Pada tahun 2016, suatu penelitian dengan 352 subjek mempelajari efek gaya hidup sedentari terhadap volume otak selama 5 tahun. Subjek-subjek yang lebih banyak menghabiskan waktu untuk duduk secara signifikan memiliki volume substansia alba yang lebih kecil. Dalam penelitian tersebut, tidak didapatkan hubungan yang signifikan antara gaya hidup sedentari dan volume substansia nigra.[8]

Penelitian lain dengan 35 subjek nondemensia pada tahun 2018 menyatakan bahwa gaya hidup sedentari berhubungan dengan lebih tipisnya lobus temporal bagian medial. Penelitian ini juga melakukan subanalisis terhadap ketebalan korteks parahipokampus, korteks entorhinal, dan subikulum. Ketebalan ketiga regio tersebut juga berbanding terbalik dengan jumlah waktu yang dihabiskan untuk duduk dalam sehari.[12]

Saat ini belum banyak penelitian mempelajari cara gaya hidup sedentari memengaruhi atrofi otak. Penelitian yang sudah ada menganggap bahwa efek buruk gaya hidup sedentari terhadap otak disebabkan oleh tidak rutinnya seseorang melakukan aktivitas fisik. Dengan kata lain, seseorang yang menjalani gaya hidup sedentari dianggap tidak melakukan aktivitas fisik yang mencukupi, sehingga dirinya tidak mendapatkan efek neuroprotektif dari aktivitas fisik.

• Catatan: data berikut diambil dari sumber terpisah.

Sphingolipid metabolism in Gardnerella vaginalis
Subsystem of 2702.104 (emmamglass/bacterialvaginosis_interactions), a genome-scale metabolic model of Gardnerella vaginalis. It holds 6 reactions and 7 genes.
The model file names no subsystems; reactions are grouped by the subsystem or pathway that their identifiers have in BiGG, VMH, KEGG or MetaCyc.

1. R06099 (rxn15402_c), EC 3.2.1.23
   LacCer + H2O <-> alpha-D-Galactose + Glucocerebroside  (cytosol)
   Genes: lrs:PX52LOC_03356 or gvh:HMPREF9231_1385 or alus:STSP2_02529 or tit:Thit_0052

2. Sulfatide sulfohydrolase (rxn06798_c), EC 3.1.6.1, 3.1.6.8
   Sulfatide + H2O <-> Cerebroside + Sulfate + H+  (cytosol)
   Genes: vir:X953_15095

3. Acylneuraminyl hydrolase (rxn15443_c), EC 3.2.1.18
   5-acetamido-3,5-dideoxy-D-glycero-beta-D-galacto-non-2-ulopyranosonate + Cerebroside <-> GM4 + H2O  (cytosol)
   Genes: gvg:HMPREF0421_20186 or gvh:HMPREF9231_0063

4. 3-oxosphinganine synthetase (rxn27106_c), EC 2.3.1.50
   L-Serine + H+ + Palmitoyl-CoA <-> 3-Dehydrosphinganine + CoA + CO2  (cytosol)

5. Sphinganine:NADP+ 3-oxidoreductase (rxn02134_c), EC 1.1.1.102
   NADP + Sphinganine <-> NADPH + H+ + 3-Dehydrosphinganine  (cytosol)

6. Sphinganine Kinase (rxn32395_c), EC 2.7.1.91
   Sphinganine + ATP <-> ADP + H+ + Sphinganine 1-phosphate  (cytosol)
One subsystem of Model Exported from COBRA Toolbox (emilpaulitz/PCM), a genome-scale metabolic model of an organism or community that the file does not name: 4 reactions and 5 genes.

1. PRAM_GAR lygase, EC 6.3.4.13
   Adenosine 5-triphosphate + Glycine + 5-phospho-beta-D-ribosylaminium => Adenosine 5-diphosphate + Orthophosphate + H+, proton + 5-phosphoribosylglycineamide  (chloroplast)
   Genes: ATCol_0_1G18420
   Rhea 17453, 17454; KEGG R04144; MetaNetX MNXR188698

2. 5-phosphoribosylamine:diphosphate phospho-alpha-D-ribosyltransferase (glutamate-amidating), EC 2.4.2.14
   Diphosphate, Pyrophosphate + Glutamate + 5-phospho-beta-D-ribosylaminium <=> H2O, water + Glutamine + 5-Phosphoribosyl 1-pyrophosphate  (chloroplast)
   Genes: ATCol_0_2G22740 or ATCol_0_4G45800 or ATCol_0_4G49700
   Rhea 14905, 14906; KEGG R01072; MetaNetX MNXR188137

3. FGAM_L-glutamate amido-ligase, EC 6.3.5.3
   H2O, water + Adenosine 5-triphosphate + Glutamine + 5-phosphoribosyl-formylglycinamide => Adenosine 5-diphosphate + Orthophosphate + Glutamate + H+, proton + 5-phosphoribosyl-N-formyl glycineamidine  (chloroplast)
   Genes: ATCol_0_1G65180
   Rhea 17129, 17130; KEGG R04463; MetaNetX MNXR165854

4. 2-Formamido-5-phospo-ribosyl acetamide cyclo-ligase, EC 6.3.3.1
   Adenosine 5-triphosphate + 5-phosphoribosyl-N-formyl glycineamidine => Adenosine 5-diphosphate + Orthophosphate + H+, proton + 5-Aminoimidazole ribonucleotide  (chloroplast)
   Rhea 23032, 23033; KEGG R04208; MetaNetX MNXR108734

Subsystem: MetaCyc:5-aminoimidazole ribonucleotide biosynthesis I
One subsystem of AGORA2 Blautia nov ERR2230071, a genome-scale metabolic model of Blautia nov ERR2230071, version 2.01: 88 reactions and 7 genes.

reaction | equation | compartment | EC | gene rule | PMID
Fatty-Acid- Coenzyme A Ligase (Tetradecanoate) | ATP + CoA + tetradecanoate (n-C14:0) => AMP + Diphosphate + Tetradecanoyl-CoA (n-C14:0CoA) | cytosol | 6.2.1.3 | ERR2230071.contigs.RAST.CDS.3175 | -
C160 Fatty Acid Activation | ATP + CoA + Hexadecanoate (n-C16:0) => AMP + Palmitoyl-CoA (n-C16:0CoA) + Diphosphate | cytosol | 6.2.1.3 | ERR2230071.contigs.RAST.CDS.3175 | -
Fatty-Acid- Coenzyme A Ligase (Hexadecenoate) | ATP + CoA + Hexadecenoate (n-C16:1) <=> AMP + Hexadecenoyl-CoA (n-C16:1CoA) + Diphosphate | cytosol | - | ERR2230071.contigs.RAST.CDS.3175 | -
C180 Fatty Acid Activation | ATP + CoA + octadecanoate (n-C18:0) => AMP + Diphosphate + Stearoyl-CoA (n-C18:0CoA) | cytosol | 6.2.1.3 | ERR2230071.contigs.RAST.CDS.3175 | -
C181 Fatty Acid Activation | ATP + CoA + octadecenoate (n-C18:1) => AMP + Octadecenoyl-CoA (n-C18:1CoA) + Diphosphate | cytosol | 6.2.1.3 | ERR2230071.contigs.RAST.CDS.3175 | -
fatty-acid--CoA ligase (ANTEISO15) | ATP + CoA + Fatty acid (Anteiso-C15:0) <=> fa4coa,Anteiso-C15:0 CoA Anteisopentadecanoyl-CoA + AMP + Diphosphate | cytosol | 6.2.1.3 | ERR2230071.contigs.RAST.CDS.3175 | -
fatty-acid--CoA ligase (ANTEISO17) | ATP + CoA + Fatty acid (Anteiso-C17:0) <=> fa12coa,Anteiso-C17:0 CoA Anteisoheptadecanoyl-CoA + AMP + Diphosphate | cytosol | 6.2.1.3 | ERR2230071.contigs.RAST.CDS.3175 | -
fatty-acid--CoA ligase (ISO14) | ATP + CoA + Fatty acid (Iso-C14:0) <=> AMP + fa1coa,Iso-C14:0 CoA Isotetradecanoyl-CoA + Diphosphate | cytosol | 6.2.1.3 | ERR2230071.contigs.RAST.CDS.3175 | -
fatty-acid--CoA ligase (ISO15) | ATP + CoA + Fatty acid (Iso-C15:0) <=> AMP + fa3coa,Iso-C15:0 CoA Isopentadecanoyl-CoA + Diphosphate | cytosol | 6.2.1.3 | ERR2230071.contigs.RAST.CDS.3175 | -
fatty-acid--CoA ligase (ISO16) | ATP + CoA + Fatty acid (iso-C16:0) <=> AMP + fa6coa,Iso-C16:0 CoA Isohexadecanoyl-CoA + Diphosphate | cytosol | 6.2.1.3 | ERR2230071.contigs.RAST.CDS.3175 | -
fatty-acid--CoA ligase (ISO17) | ATP + CoA + Fatty acid (Iso-C17:0) <=> AMP + fa11coa, Iso-C17:0 CoA Isoheptadecanoyl-CoA + Diphosphate | cytosol | 6.2.1.3 | ERR2230071.contigs.RAST.CDS.3175 | -
10-methyl-3-hydroxy-dodecanoyl-ACP hydro-lyase | 10-methyl-3-hydroxy-dodecanoyl-ACP => 10-methyl-trans-dodec-2-enoyl-ACP + H2O | cytosol | 4.2.1.59 | - | -
10-methyl-trans-dodec-2-enoyl-ACPNAD+ oxidoreductase (A-specific) | 10-methyl-trans-dodec-2-enoyl-ACP + H+ + NADH => 10-methyl-dodecanoyl-ACP + NAD+ | cytosol | 1.3.1.9 | - | -
10-methyl-dodecanoyl-ACPmalonyl-[acyl-carrier-protein] C-acyltransferase (decarboxylating) | 10-methyl-dodecanoyl-ACP + H+ + Malonyl-[acyl-carrier protein] => 12-methyl-3-oxo-tetra-decanoyl-ACP + acyl carrier protein + CO2 | cytosol | 2.3.1.41 | ERR2230071.contigs.RAST.CDS.1687 and ERR2230071.contigs.RAST.CDS.1682 | -
12-methyl-3-oxo-tetra-decanoyl-ACPNADP+ oxidoreductase | 12-methyl-3-oxo-tetra-decanoyl-ACP + H+ + NADPH <=> 12-methyl-3-hydroxy-tetra-decanoyl-ACP + NADP+ | cytosol | 1.1.1.100 | ERR2230071.contigs.RAST.CDS.367 or ERR2230071.contigs.RAST.CDS.1806 or ERR2230071.contigs.RAST.CDS.1683 or ERR2230071.contigs.RAST.CDS.2495 | -
12-methyl-3-hydroxy-tetra-decanoyl-ACP hydro-lyase | 12-methyl-3-hydroxy-tetra-decanoyl-ACP => 12-methyl-trans-tetra-dec-2-enoyl-ACP + H2O | cytosol | 4.2.1.59 | - | -
12-methyl-trans-tetra-dec-2-enoyl-ACPNAD+ oxidoreductase (A-specific) | 12-methyl-trans-tetra-dec-2-enoyl-ACP + H+ + NADH => 12-methyl-tetra-decanoyl-ACP + NAD+ | cytosol | 1.3.1.9 | - | -
12-methyl-tetra-decanoyl-ACPmalonyl-[acyl-carrier-protein] C-acyltransferase (decarboxylating) | 12-methyl-tetra-decanoyl-ACP + H+ + Malonyl-[acyl-carrier protein] => 14-methyl-3-oxo-hexa-decanoyl-ACP + acyl carrier protein + CO2 | cytosol | 2.3.1.41 | ERR2230071.contigs.RAST.CDS.1682 and ERR2230071.contigs.RAST.CDS.1687 | -
14-methyl-3-oxo-hexa-decanoyl-ACPNADP+ oxidoreductase | 14-methyl-3-oxo-hexa-decanoyl-ACP + H+ + NADPH <=> 14-methyl-3-hydroxy-hexa-decanoyl-ACP + NADP+ | cytosol | 1.1.1.100 | ERR2230071.contigs.RAST.CDS.2495 or ERR2230071.contigs.RAST.CDS.1683 or ERR2230071.contigs.RAST.CDS.1806 or ERR2230071.contigs.RAST.CDS.367 | -
14-methyl-3-hydroxy-hexa-decanoyl-ACP hydro-lyase | 14-methyl-3-hydroxy-hexa-decanoyl-ACP => 14-methyl-trans-hexa-dec-2-enoyl-ACP + H2O | cytosol | 4.2.1.59 | - | -
14-methyl-trans-hexa-dec-2-enoyl-ACPNAD+ oxidoreductase (A-specific) | 14-methyl-trans-hexa-dec-2-enoyl-ACP + H+ + NADH => 14-methyl-hexa-decanoyl-ACP + NAD+ | cytosol | 1.3.1.9 | - | -
Fatty-acyl-ACP synthase (n-C14:0ACP), reversed | acyl carrier protein + CO2 + H2O + Myristoyl-ACP (n-C14:0ACP) + 2 NADP+ => Dodecanoyl-ACP (n-C12:0ACP) + 3 H+ + Malonyl-[acyl-carrier protein] + 2 NADPH | cytosol | - | - | -
3-oxoacyl-[acyl-carrier-protein] synthase (n-C14:0) | Dodecanoyl-ACP (n-C12:0ACP) + H+ + Malonyl-[acyl-carrier protein] => 3-Oxotetradecanoyl-[acyl-carrier protein] + acyl carrier protein + CO2 | cytosol | 2.3.1.41 | ERR2230071.contigs.RAST.CDS.1687 and ERR2230071.contigs.RAST.CDS.1682 | -
3-oxoacyl-[acyl-carrier-protein] reductase (n-C14:0) | 3-Oxotetradecanoyl-[acyl-carrier protein] + H+ + NADPH <=> (R)-3-Hydroxytetradecanoyl-[acyl-carrier protein] + NADP+ | cytosol | 1.1.1.100 | ERR2230071.contigs.RAST.CDS.367 or ERR2230071.contigs.RAST.CDS.1806 or ERR2230071.contigs.RAST.CDS.1683 or ERR2230071.contigs.RAST.CDS.2495 | -
3-oxoacyl-[acyl-carrier-protein] synthase (n-C10:0) | H+ + Malonyl-[acyl-carrier protein] + Octanoyl-ACP (n-C8:0ACP) => 3-Oxodecanoyl-[acyl-carrier protein] + acyl carrier protein + CO2 | cytosol | 2.3.1.41 | ERR2230071.contigs.RAST.CDS.1682 and ERR2230071.contigs.RAST.CDS.1687 | -
3-oxoacyl-[acyl-carrier-protein] reductase (n-C10:0) | 3-Oxodecanoyl-[acyl-carrier protein] + H+ + NADPH <=> (R)-3-Hydroxydecanoyl-[acyl-carrier protein] + NADP+ | cytosol | 1.1.1.100 | ERR2230071.contigs.RAST.CDS.367 or ERR2230071.contigs.RAST.CDS.1806 or ERR2230071.contigs.RAST.CDS.1683 or ERR2230071.contigs.RAST.CDS.2495 | -
10-methyl-undecanoyl-ACPmalonyl-[acyl-carrier-protein] C-acyltransferase (decarboxylating) | 10-methyl-undecanoyl-ACP + H+ + Malonyl-[acyl-carrier protein] => 12-methyl-3-oxo-tridecanoyl-ACP + acyl carrier protein + CO2 | cytosol | 2.3.1.41 | ERR2230071.contigs.RAST.CDS.1682 and ERR2230071.contigs.RAST.CDS.1687 | -
12-methyl-3-oxo-tridecanoyl-ACPNADP+ oxidoreductase | 12-methyl-3-oxo-tridecanoyl-ACP + H+ + NADPH <=> 12-methyl-3-hydroxy-tridecanoyl-ACP + NADP+ | cytosol | 1.1.1.100 | ERR2230071.contigs.RAST.CDS.367 or ERR2230071.contigs.RAST.CDS.1806 or ERR2230071.contigs.RAST.CDS.1683 or ERR2230071.contigs.RAST.CDS.2495 | -
11-methyl-dodecanoyl-ACPmalonyl-[acyl-carrier-protein] C-acyltransferase (decarboxylating) | 11-methyl-dodecanoyl-ACP + H+ + Malonyl-[acyl-carrier protein] => 13-methyl-3-oxo-tetra-decanoyl-ACP + acyl carrier protein + CO2 | cytosol | 2.3.1.41 | ERR2230071.contigs.RAST.CDS.1687 and ERR2230071.contigs.RAST.CDS.1682 | -
13-methyl-3-oxo-tetra-decanoyl-ACPNADP+ oxidoreductase | 13-methyl-3-oxo-tetra-decanoyl-ACP + H+ + NADPH <=> 13-methyl-3-hydroxy-tetra-decanoyl-ACP + NADP+ | cytosol | 1.1.1.100 | ERR2230071.contigs.RAST.CDS.1806 or ERR2230071.contigs.RAST.CDS.367 or ERR2230071.contigs.RAST.CDS.2495 or ERR2230071.contigs.RAST.CDS.1683 | -
13-methyl-3-hydroxy-tetra-decanoyl-ACP hydro-lyase | 13-methyl-3-hydroxy-tetra-decanoyl-ACP => 13-methyl-trans-tetra-dec-2-enoyl-ACP + H2O | cytosol | 4.2.1.59 | - | -
13-methyl-trans-tetra-dec-2-enoyl-ACPNAD+ oxidoreductase (A-specific) | 13-methyl-trans-tetra-dec-2-enoyl-ACP + H+ + NADH => 13-methyl-tetra-decanoyl-ACP + NAD+ | cytosol | 1.3.1.9 | - | -
13-methyl-tetra-decanoyl-ACPmalonyl-[acyl-carrier-protein] C-acyltransferase (decarboxylating) | 13-methyl-tetra-decanoyl-ACP + H+ + Malonyl-[acyl-carrier protein] => 15-methyl-3-oxo-hexa-decanoyl-ACP + acyl carrier protein + CO2 | cytosol | 2.3.1.41 | ERR2230071.contigs.RAST.CDS.1687 and ERR2230071.contigs.RAST.CDS.1682 | -
15-methyl-3-oxo-hexa-decanoyl-ACPNADP+ oxidoreductase | 15-methyl-3-oxo-hexa-decanoyl-ACP + H+ + NADPH <=> 15-methyl-3-hydroxy-hexa-decanoyl-ACP + NADP+ | cytosol | 1.1.1.100 | ERR2230071.contigs.RAST.CDS.2495 or ERR2230071.contigs.RAST.CDS.1683 or ERR2230071.contigs.RAST.CDS.1806 or ERR2230071.contigs.RAST.CDS.367 | -
15-methyl-3-hydroxy-hexa-decanoyl-ACP hydro-lyase | 15-methyl-3-hydroxy-hexa-decanoyl-ACP => 15-methyl-trans-hexa-dec-2-enoyl-ACP + H2O | cytosol | 4.2.1.59 | - | -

Padahal, seseorang yang aktif melakukan aktivitas fisik tidak selalu terhindar dari gaya hidup sedentari. Dirinya tetap dapat menghabiskan sebagian besar waktunya menjalani gaya hidup sedentari. Contohnya, seseorang yang aktif melakukan aerobik (misalnya 2 jam/hari) dapat menghabiskan sisa waktunya untuk duduk (misalnya 8 jam/hari). Oleh sebab itu, penelitian lebih lanjut mengenai hubungan antara gaya hidup sedentari dan atrofi otak masih diperlukan.[12,13]

Rekomendasi Aktivitas Fisik untuk Mencegah Atrofi Otak

Hingga saat ini, belum ada rekomendasi yang menyatakan jenis, frekuensi, dan durasi aktivitas fisik yang dibutuhkan untuk mencegah atrofi otak. Review pada tahun 2015 menyarankan untuk melakukan aktivitas fisik secara teratur. Intensitas aktivitas yang disarankan adalah sedang hingga berat.

Selain melakukan aktivitas fisik, gaya hidup sedentari juga harus dikurangi dengan menghindari duduk dalam waktu yang terlalu lama. Jika memang harus duduk dalam waktu lama (misalnya sedang bekerja), dapat diselingi dengan berdiri atau berjalan sebentar. Selain itu, performa otak juga dapat dipertahankan dengan menjaga pola makan dan melakukan kegiatan yang mengasah otak (intellectual challenges).[13]

Kesimpulan

Seiring bertambahnya usia, otak akan mengalami atrofi, terutama pada lobus prefrontal, temporal, dan parietal. Perubahan-perubahan yang diakibatkan oleh atrofi otak ini dapat mengganggu fungsi otak dan menurunkan kemampuan motorik, yang kemudian dapat menurunkan kualitas hidup pasien.

Berbagai penelitian menyatakan bahwa aktivitas fisik dapat memperlambat degenerasi di otak. Namun, hingga saat ini, belum ada rekomendasi yang jelas mengenai jenis, frekuensi, dan durasi aktivitas fisik yang dibutuhkan untuk mencegah atrofi otak. Selain itu, aktivitas fisik saja belum tentu cukup untuk mencegah atrofi otak. Gaya hidup yang sedentari juga harus dikurangi.